Laboratory evolution of a fungal unspecific peroxygenase to elucidate the structural and functional relationship

Fungal unspecific peroxygenases (UPOs, EC 1.11.2.1) are heme thiolate enzymes classified into two families - long and short UPOs - that combine peroxidase and peroxygenase activity. UPOs, which are naturally secreted by Ascomycota, Basidiomycota, and Oomycota, can be used in biocatalytic oxyfunctionalization reactions using hydrogen peroxide as a co-substrate for the production of specialty chemicals. However, despite the basic robustness of these secreted heme enzymes, higher process stability and activity for preferred substrates are still desired. The best-studied enzyme to date, PaDa-I (a large UPO derived from AaeUPO by laboratory evolution), was generated by various mutations throughout the enzyme and showed increased peroxidase and peroxygenase activity.
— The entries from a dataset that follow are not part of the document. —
3R-9Z-3-hydroxy-octadec-9-enoyl-ACPs (cpd36259) in ModelSEED biochemistry

formula C29H50N2O9PRS, charge -2; SMILES *[NH2+][C@@H](COP(=O)([O-])OCC(C)(C)[C@@H](O)C(=O)NCCC(=O)NCCSC(=O)C[C@H](O)CCCCC/C=C\CCCCCCCC)C(*)=O

Synonyms: a (3R,9Z)-3-hydroxy-octadec-9-enoyl-[acp]

MetaCyc 3R-9Z-3-hydroxy-octadec-9-enoyl-ACPs

Consumed in:
- NADP + 3R-9Z-3-hydroxy-octadec-9-enoyl-ACPs <=> NADPH + 9Z-3-oxo-octadec-9-enoyl-ACPs (rxn44324)
- 3R-9Z-3-hydroxy-octadec-9-enoyl-ACPs <=> H2O + 2E-9Z-octadeca-2-9-dienoyl-ACPs (rxn46825)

In our study, we randomly introduced several uncharacterized mutations into a short UPO derived from Podospora anserina (PanUPO). Our high-throughput screening methods using standard colorimetric UPO assays revealed ten interesting variants. Two of them (11B4 and 19D10) showed increased peroxidase activity (substrate: ABTS, Figure 1 A). Variant 11B4 showed increased activity and 19D10 was more active but also more stable at hydrogen peroxide concentrations of 1.0, 2.0, and 5.0 mM. A mutation identified in variant 19B8 increased peroxygenase activity (substrate: naphthalene, Figure 1 B). These three newly identified PanUPO variants expand the repertoire of UPOs for biocatalysis in order to evaluate their industrial use and also improve our understanding of the structure/function relationship for this diverse toolbox of multipurpose oxidative enzymes.